The animals that became domestic dogs speciated from the gray wolf about 15 millenia ago. Since then, our dogs have come to know us well.

Dr. Deborah Custance and Jennifer Mayer, of the Department of Psychology at the University of London, sought to discover how well in an experiment chronicled in the May 30th issue of the journal Animal Cognition. What they discovered is that dogs are overwhelmingly more likely to approach people who exhibit visual and audial signs of distress, such as crying, than people who are talking, humming, or being quiet. And when dogs approach weeping humans, they will tend to assume submissive, friendly, comforting postures.

From MSNBC.com:

"The humming was designed to be a relatively novel behavior, which might be likely to pique the dogs' curiosity," study researcher and psychologist Deborah Custance said in a statement. "The fact that the dogs differentiated between crying and humming indicates that their response to crying was not purely driven by curiosity. Rather, the crying carried greater emotional meaning for the dogs and provoked a stronger overall response than either humming or talking."

... The experiment took place in the [dog] owners' living rooms. Mayer would arrive and ignore the dog so that it would have little interest in her. Then she and the owner would take turns talking, fake-crying and humming.

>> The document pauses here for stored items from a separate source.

L-serine biosynthesis in Cyclobacterium amurskyense

Class: Amino-acid biosynthesis. Proteins placed by automatic annotation (unreviewed entries).

Sub-pathway: L-serine from 3-phospho-D-glycerate
Step 1 of 3: phosphoglycerate dehydrogenase (EC 1.1.1.95); 2-oxoglutarate reductase (EC 1.1.1.399). Genes: CA2015_2970 (A0A0H4PH43)
  (2R)-3-phosphoglycerate + NAD(+) = 3-phosphooxypyruvate + NADH + H(+) [RHEA:12641]
  (R)-2-hydroxyglutarate + NAD(+) = 2-oxoglutarate + NADH + H(+) [RHEA:49612]
Step 2 of 3: phosphoserine transaminase (EC 2.6.1.52). Genes: CA2015_1645 (A0A0H4PD75)
  O-phospho-L-serine + 2-oxoglutarate = 3-phosphooxypyruvate + L-glutamate [RHEA:14329]
  4-(phosphooxy)-L-threonine + 2-oxoglutarate = (R)-3-hydroxy-2-oxo-4-phosphooxybutanoate + L-glutamate [RHEA:16573]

Of the 18 dogs in the study, 15 approached their owner or Mayer during crying fits, while only six approached during humming. That suggests that it's emotional content, not curiosity, that brings the dogs running. Likewise, the dogs always approached the crying person, never the quiet person, as one might expect if the dog was seeking (rather than trying to provide) comfort.

"The dogs approached whoever was crying regardless of their identity. Thus they were responding to the person's emotion, not their own needs, which is suggestive of empathic-like comfort-offering behavior," Mayer said in a statement.

Of the 15 dogs that approached a crying owner or stranger, 13 did so with submissive body language, such as tucked tails and bowed heads, another behavior consistent with empathy (the other two were alert or playful).

The study's authors are quick to point out that just because dogs appear to feel empathy with humans, it does not follow that they actually do.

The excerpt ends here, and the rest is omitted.